Bullying or harassment can be identified by repeated behaviour and intent to harm. Victims may have lower
self-esteem, increased suicidal ideation, and a variety of emotional responses, including being scared,
frustrated, angry, and depressed. Cyberbullying may be more harmful than traditional bullying.

Internet Fraud: Is a type of fraud which makes use of the Internet. This type of fraud varies greatly and
appears in many forms. It ranges from E-mail spam to online scams. Internet fraud can occur even if partly
based on the use of internet services and is mostly or completely based on the use of the internet.

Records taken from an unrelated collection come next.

Pyrimidine metabolism in an organism or community that the file does not name
Subsystem of bin80.mdl (vicru93/Community-scale-metabolic-modelling-in-AD), a genome-scale metabolic model of an organism or community that the file does not name. It holds 21 reactions and 12 genes.
The model file names no subsystems; reactions are grouped by the subsystem or pathway that their identifiers have in BiGG, VMH, KEGG or MetaCyc.

1. ATP:dCDP phosphotransferase (rxn01673_c0), EC 2.7.4.6
   ATP + dCDP ⇌ ADP + dCTP  (cytosol)
   Genes: bin80.fa_assembly.RAST.CDS.951 and bin80.fa_assembly.RAST.CDS.951_mRNA

2. ATP:2'-deoxy-5-hydroxymethylcytidine-5'-diphosphate phosphotransferase (rxn00107_c0), EC 2.7.4.6
   ATP + 2'-Deoxy-5-hydroxymethylcytidine-5'-diphosphate → ADP + 2'-Deoxy-5-hydroxymethylcytidine-5'-triphosphate  (cytosol)
   Genes: bin80.fa_assembly.RAST.CDS.951 and bin80.fa_assembly.RAST.CDS.951_mRNA

3. ATP:dUDP phosphotransferase (rxn01678_c0), EC 2.7.4.6
   ATP + dUDP ⇌ ADP + dUTP  (cytosol)
   Genes: bin80.fa_assembly.RAST.CDS.951 and bin80.fa_assembly.RAST.CDS.951_mRNA

4. ATP:UDP phosphotransferase (rxn00117_c0), EC 2.7.4.6
   ATP + UDP ⇌ ADP + UTP  (cytosol)
   Genes: bin80.fa_assembly.RAST.CDS.951 and bin80.fa_assembly.RAST.CDS.951_mRNA

5. UTP:L-glutamine amido-ligase (ADP-forming) (rxn00412_c0), EC 6.3.4.2
   H2O + ATP + L-Glutamine + UTP → ADP + Phosphate + L-Glutamate + CTP + 2 H+  (cytosol)
   Genes: bin80.fa_assembly.RAST.CDS.203 and bin80.fa_assembly.RAST.CDS.203_mRNA

6. 2'-Deoxyuridine 5'-triphosphate:oxydized-thioredoxin 2'-oxidoreductase (rxn05235_c0), EC 1.17.4.2
   CTP + trdrd → H2O + dCTP + trdox  (cytosol)
   Genes: bin80.fa_assembly.RAST.CDS.296_mRNA and bin80.fa_assembly.RAST.CDS.296

7. NADPH:oxidized-thioredoxin oxidoreductase (rxn05289_c0), EC 1.6.4.5, 1.8.1.9
   NADPH + H+ + trdox ⇌ NADP + trdrd  (cytosol)
   Genes: bin80.fa_assembly.RAST.CDS.796 and bin80.fa_assembly.RAST.CDS.796_mRNA and bin80.fa_assembly.RAST.CDS.498_mRNA and bin80.fa_assembly.RAST.CDS.498

8. 2'-Deoxyuridine 5'-triphosphate:oxydized-thioredoxin 2'-oxidoreductase (rxn05236_c0), EC 1.17.4.2
   UTP + trdrd → H2O + dUTP + trdox  (cytosol)
   Genes: bin80.fa_assembly.RAST.CDS.296_mRNA and bin80.fa_assembly.RAST.CDS.296

9. ATP:CDP phosphotransferase (rxn00409_c0), EC 2.7.4.6
   ATP + CDP ⇌ ADP + CTP  (cytosol)
   Genes: bin80.fa_assembly.RAST.CDS.951 and bin80.fa_assembly.RAST.CDS.951_mRNA

10. UTP:ammonia ligase(ADP-forming) (rxn00410_c0), EC 6.3.4.2
   ATP + NH3 + UTP → ADP + Phosphate + CTP + 2 H+  (cytosol)
   Genes: bin80.fa_assembly.RAST.CDS.203 and bin80.fa_assembly.RAST.CDS.203_mRNA

11. ATP:CMP phosphotransferase (rxn00364_c0), EC 2.7.4.25, 2.7.4.14
   CMP + ATP + H+ → ADP + CDP  (cytosol)

12. Orotidine-5'-phosphate:diphosphate phospho-alpha-D-ribosyl-transferase (rxn01362_c0), EC 2.4.2.10
   Orotate + PRPP → PPi + H+ + Orotidylic acid  (cytosol)

13. orotidine-5'-phosphate carboxy-lyase (UMP-forming) (rxn00710_c0), EC 4.1.1.23
   Orotidylic acid + H+ → CO2 + UMP  (cytosol)

14. ATP:UMP phosphotransferase (rxn00119_c0), EC 2.7.4.4, 2.7.4.22, 2.7.4.14
   ATP + H+ + UMP ⇌ ADP + UDP  (cytosol)
   Genes: bin80.fa_assembly.RAST.CDS.207 and bin80.fa_assembly.RAST.CDS.207_mRNA

15. dCDP nucleotidohydrolase (rxn01221_c0), EC 3.6.1.12, 3.6.1.6
   H2O + dCDP → Phosphate + 2 H+ + dCMP  (cytosol)

16. dCMP aminohydrolase (rxn01217_c0), EC 3.5.4.12
   dCMP + H2O + H+ → dUMP + NH3  (cytosol)

17. 5,10-methylenetetrahydrofolate,NADPH:dUMP C-methyltransferase (rxn04464_c0), EC 2.1.1.148
   5-10-Methylenetetrahydrofolate + dUMP + FADH2 → dTMP + FAD + H+ + Tetrahydrofolate  (cytosol)

18. ATP:dTMP phosphotransferase (rxn01513_c0), EC 2.7.4.13, 2.7.4.9, 2.7.4.12
   ATP + H+ + dTMP → ADP + dTDP  (cytosol)

19. ATP:dTDP phosphotransferase (rxn01512_c0), EC 2.7.4.6
   ATP + dTDP ⇌ ADP + TTP  (cytosol)
   Genes: bin80.fa_assembly.RAST.CDS.951 and bin80.fa_assembly.RAST.CDS.951_mRNA

20. Carbamoyl-phosphate:L-aspartate carbamoyltransferase (rxn01018_c0), EC 2.1.3.2
   L-Aspartate + Carbamoylphosphate → Phosphate + H+ + N-Carbamoyl-L-aspartate  (cytosol)

21. (S)-Dihydroorotate amidohydrolase (rxn01465_c0), EC 3.5.2.3
   N-Carbamoyl-L-aspartate + H+ → H2O + S-Dihydroorotate  (cytosol)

Cybersquatting: The act of registering a domain name with the intent to profit from the goodwill of a
trademark belonging to someone else.

Computer hoax: An inaccurate statement or story spread through the use of computers. This is common on
social media.

Digital manipulation: The alteration of digital content, usually text or photographs, music, etc. In addition
to being a copyright concern, digital manipulation (digitally altering digital content) can be used to misquote
individuals, repeat comments out of context, retouch photographs—even create false or misleading
photographs—and so is an ethical concern, as well. While there are some beneficial, ethical,
noncontroversial applications of digital manipulation (such as aging photos of missing children to show
what they may look like at the present time, or altering photos of wanted criminals or suspects to show
possible alternate appearances for law enforcement purposes), the matter of altering photos for publication
purposes is the subject of debate.

COMPUTER LAB RULES AND REGULATIONS


General Rules

1) Students will not be allowed in any computer lab without adult supervision.
2) No downloading without teacher approval.
3) Save only to home directory.
4) Limit printing - teacher approved.
5) No gum, candy, food or drinks allowed in computer labs.
6) Do not deface or damage any equipment.
7) Do not place any inappropriate items into or underneath any equipment.
8) Keep cords out of your mouth.

Before You Come In

9) Keep your hands clean.


10) Leave gum, candy, food, and drinks outside.

Before You Leave the Lab

11) Make sure you have saved your work.


12) Make sure you have picked up all printed documents.
13) Close all programs.
14) Log out.
15) Push your chair under the table.